Ancora insulti da La NuovaBQ. «Le relazioni gay non sono normali»



È dalle pagine del La Nuova Bussola Quotidiana che giungono i soliti insulti gratuiti diretti a gay e lesbiche da parte di quei sedicenti cattolici che disprezzano il mondo pur di tentare di sentirsi migliori. Perché in fondo l'ideologia malata che sta dietro l'integralismo cattolico si può facilmente riassumere nella diffamazione altrui come l'unica possibilità che ha questa gente di potersi ritenere più meritevoli a fonte di viti mediocri se non del tutto fallimentari. Ed è così che si ripiega su presunti diritti di nascita, quasi come se l'essere nati eterosessuali dovesse essere ritenuto motivo di merito (un po' come i loro antenati cercavano privilegi nel definirsi ariani).
Peccato, però, che dietro quella propaganda d'odio ci sia il nulla: non c'è pensiero, non ci sono motivazioni ma solo un enorme disprezzo verso il prossimo. Ed è così che in riferimento alla puntata di "C'è posta per te" a cui ha partecipato anche una coppia gay, il sito integralista scrive:

Maria de Filippi chiude la stagione del suo C’è posta per te raccontando la storia di Francesco e Matteo che, dopo essersi conosciuti in discoteca, hanno convissuto per otto anni. Lacrime, sorrisi, una canzone intonata dalla cantante Amoroso ed altra melassa per incorniciare una relazione definita “normale” dai più, ma che tale non è. La Filippi è amatissima dal pubblico gay dato che più volte si è spesa a favore delle rivendicazioni del mondo omosessualista.

Non si spiega neppure il perché di quell'insulto, lo si spaccia come un dato di fatto. Eppure non c'è dubbio che una relazione gay sia perfettamente normale (senza virgolette) così come sono ormai decenni che la scienza ha ampiamente dimostrato che l'omosessualità non è altro che una naturale variante dell'orientamento. Ci si può tappare le orecchi, si possono chiudere gli occhi, ma ciò non renderà meno vera la realtà dei fatti.
Affermare il contrario è solo una propaganda violenta basata su ignoranza, pregiudizi e una totale malafede. E se di normalità su vuol dibattere, l'unica certezza è che non è normale scegliere di dedicare la propria vita a danneggiare la vita altrui.

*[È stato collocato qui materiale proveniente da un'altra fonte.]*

Isoleucine biosynthesis, pyruvate => 2-oxobutanoate (module M00535, partly present):
1. Pyruvate => (R)-2-Methylmalate. Reaction R07399. No gene of this genome is placed on this step.
2. (R)-2-Methylmalate => 2-Methylmaleate. (R)-2-Methylmalate <=> 2-Methylmaleate + H2O (R03896, EC 4.2.1.35). Catalysed by 3-isopropylmalate/(R)-2-methylmalate dehydratase large subunit: Nos7524_2001; 3-isopropylmalate/(R)-2-methylmalate dehydratase small subunit: Nos7524_2000.
3. 2-Methylmaleate => D-erythro-3-Methylmalate. 2-Methylmaleate + H2O <=> D-erythro-3-Methylmalate (R03898, EC 4.2.1.35). Catalysed by 3-isopropylmalate/(R)-2-methylmalate dehydratase large subunit: Nos7524_2001; 3-isopropylmalate/(R)-2-methylmalate dehydratase small subunit: Nos7524_2000.
4. D-erythro-3-Methylmalate => 2-Oxobutanoate. 2-Oxobutanoate + CO2 + NADH + H+ <=> D-erythro-3-Methylmalate + NAD+ (R00994, EC 1.1.1.85). Catalysed by 3-isopropylmalate dehydrogenase: Nos7524_0643.

Further reactions:
* L-Aspartate => 4-Phospho-L-aspartate. ATP + L-Aspartate <=> ADP + 4-Phospho-L-aspartate (R00480, EC 2.7.2.4). Catalysed by aspartate kinase: Nos7524_2986.
* 4-Phospho-L-aspartate => L-Aspartate 4-semialdehyde. L-Aspartate 4-semialdehyde + Orthophosphate + NADP+ <=> 4-Phospho-L-aspartate + NADPH + H+ (R02291, EC 1.2.1.11). Catalysed by aspartate-semialdehyde dehydrogenase: Nos7524_3031.
* Links 2-Oxoglutarate + L-Phenylalanine and L-Glutamate + Phenylpyruvate. L-Phenylalanine + 2-Oxoglutarate <=> Phenylpyruvate + L-Glutamate (R00694, EC 2.6.1.1). Catalysed by aspartate aminotransferase: Nos7524_4807.
* Links 2-Oxoglutarate + L-Tyrosine and L-Glutamate + 3-(4-Hydroxyphenyl)pyruvate. L-Tyrosine + 2-Oxoglutarate <=> 3-(4-Hydroxyphenyl)pyruvate + L-Glutamate (R00734, EC 2.6.1.1). Catalysed by aspartate aminotransferase: Nos7524_4807.
* 2-Oxoglutarate => Succinyl-CoA. 2-Oxoglutarate + CoA + NAD+ <=> Succinyl-CoA + CO2 + NADH + H+ (R08549, EC 1.2.1.105). Catalysed by dihydrolipoyl dehydrogenase: Nos7524_3529.
* 2-Oxoadipate => Glutaryl-CoA. 2-Oxoadipate + CoA + NAD+ <=> Glutaryl-CoA + CO2 + NADH + H+ (R01933, EC 1.2.1.-). Catalysed by dihydrolipoyl dehydrogenase: Nos7524_3529.
* 3-Methyl-2-oxobutanoic acid => 2-Methylpropanoyl-CoA. 3-Methyl-2-oxobutanoic acid + CoA + NAD+ <=> 2-Methylpropanoyl-CoA + CO2 + NADH + H+ (R01210, EC 1.2.1.25). Catalysed by dihydrolipoyl dehydrogenase: Nos7524_3529.
* (S)-3-Methyl-2-oxopentanoic acid => (S)-2-Methylbutanoyl-CoA. (S)-3-Methyl-2-oxopentanoic acid + CoA + NAD+ <=> (S)-2-Methylbutanoyl-CoA + CO2 + NADH + H+ (R03171, EC 1.2.1.25). Catalysed by dihydrolipoyl dehydrogenase: Nos7524_3529.
* Oxaloacetate <=> L-Aspartate. L-Aspartate + 2-Oxoglutarate <=> Oxaloacetate + L-Glutamate (R00355, EC 2.6.1.1). Catalysed by aspartate aminotransferase: Nos7524_4807.
* alpha-Isopropylmalate => (2R,3S)-3-Isopropylmalate. (2R,3S)-3-Isopropylmalate <=> alpha-Isopropylmalate (R10170, EC 4.2.1.33). Catalysed by 3-isopropylmalate/(R)-2-methylmalate dehydratase large subunit: Nos7524_2001; 3-isopropylmalate/(R)-2-methylmalate dehydratase small subunit: Nos7524_2000.
* (2R,3S)-3-Isopropylmalate => 4-Methyl-2-oxopentanoate. (2R,3S)-3-Isopropylmalate + NAD+ <=> 4-Methyl-2-oxopentanoate + CO2 + NADH + H+ (R10052, EC 1.1.1.85). Catalysed by 3-isopropylmalate dehydrogenase: Nos7524_0643.
* 4-Methyl-2-oxopentanoate => 3-Methylbutanoyl-CoA. 4-Methyl-2-oxopentanoate + CoA + NAD+ <=> 3-Methylbutanoyl-CoA + CO2 + NADH + H+ (R01651, EC 1.2.1.25). Catalysed by dihydrolipoyl dehydrogenase: Nos7524_3529.
* L-Alanine <=> Pyruvate. L-Alanine + Glyoxylate <=> Pyruvate + Glycine (R00369, EC 2.6.1.44). Catalysed by alanine-glyoxylate transaminase / serine-glyoxylate transaminase / serine-pyruvate transaminase: Nos7524_0255.
* 2-(2'-Methylthio)ethylmalic acid <=> 3-(2'-Methylthio)ethylmalic acid (R08620, EC 4.2.1.170). Catalysed by 3-isopropylmalate/(R)-2-methylmalate dehydratase large subunit: Nos7524_2001.
* 2-(3'-Methylthio)propylmalic acid <=> 3-(3'-Methylthio)propylmalic acid (R08624, EC 4.2.1.170). Catalysed by 3-isopropylmalate/(R)-2-methylmalate dehydratase large subunit: Nos7524_2001.
* 2-(4'-Methylthio)butylmalic acid <=> 3-(4'-Methylthio)butylmalic acid (R08628, EC 4.2.1.170). Catalysed by 3-isopropylmalate/(R)-2-methylmalate dehydratase large subunit: Nos7524_2001.
* 2-(5'-Methylthio)pentylmalic acid <=> 3-(5'-Methylthio)pentylmalic acid (R08634, EC 4.2.1.170). Catalysed by 3-isopropylmalate/(R)-2-methylmalate dehydratase large subunit: Nos7524_2001.
* 2-(6'-Methylthio)hexylmalic acid <=> 3-(6'-Methylthio)hexylmalic acid (R08641, EC 4.2.1.170). Catalysed by 3-isopropylmalate/(R)-2-methylmalate dehydratase large subunit: Nos7524_2001.
* 2-(7'-Methylthio)heptylmalic acid <=> 3-(7'-Methylthio)heptylmalic acid (R08645, EC 4.2.1.170). Catalysed by 3-isopropylmalate/(R)-2-methylmalate dehydratase large subunit: Nos7524_2001.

Nel 2015 Cascioli si rivolse a Gianfranco Amato per impugnare presso il T.A.R. del Lazio il decalogo dell'Unar «per una rispettosa informazione delle persone lgbt». Sinceramente appare difficile comprendere a che cosa servisse impugnare un documento informativo che non comportava alcun obbligo, nonostante il suo sostenere che l'offesa di gay e lesbiche dovesse rientrare nel suo «diritto di opinione» la dice lunga sul personaggio. Inoltre, se al posto di bruciare quelle carte avesse provato a leggerle, oggi saprebbe che l'omosessualità è del tutto naturale e magari eviterebbe di continuare a confondere l'opinione è diversa dalla diffamazione a mezzo stampa.
Naturalmente anche all'epoca Amato cercò di strumentalizzare il tutto sostenendo che quei suggerimenti erano da ritenersi simili alle «contenenti le disposizioni che il regime fascista impartiva
alla stampa quotidiana e periodica». sarà, ma la storia ci racconta come i nazisti diffondessero notizie false per alimentare odio verso gli ebrei, motivo per cui il paragone sembrerebbe calzare meglio se attribuito alle diffamazioni che La Nuova Bussola Quotidiana lancia con l'intendo di alimentare odio verso gay e lesbiche, contribuendo altresì a legittimare ogni forma di violenza nei loro confronti.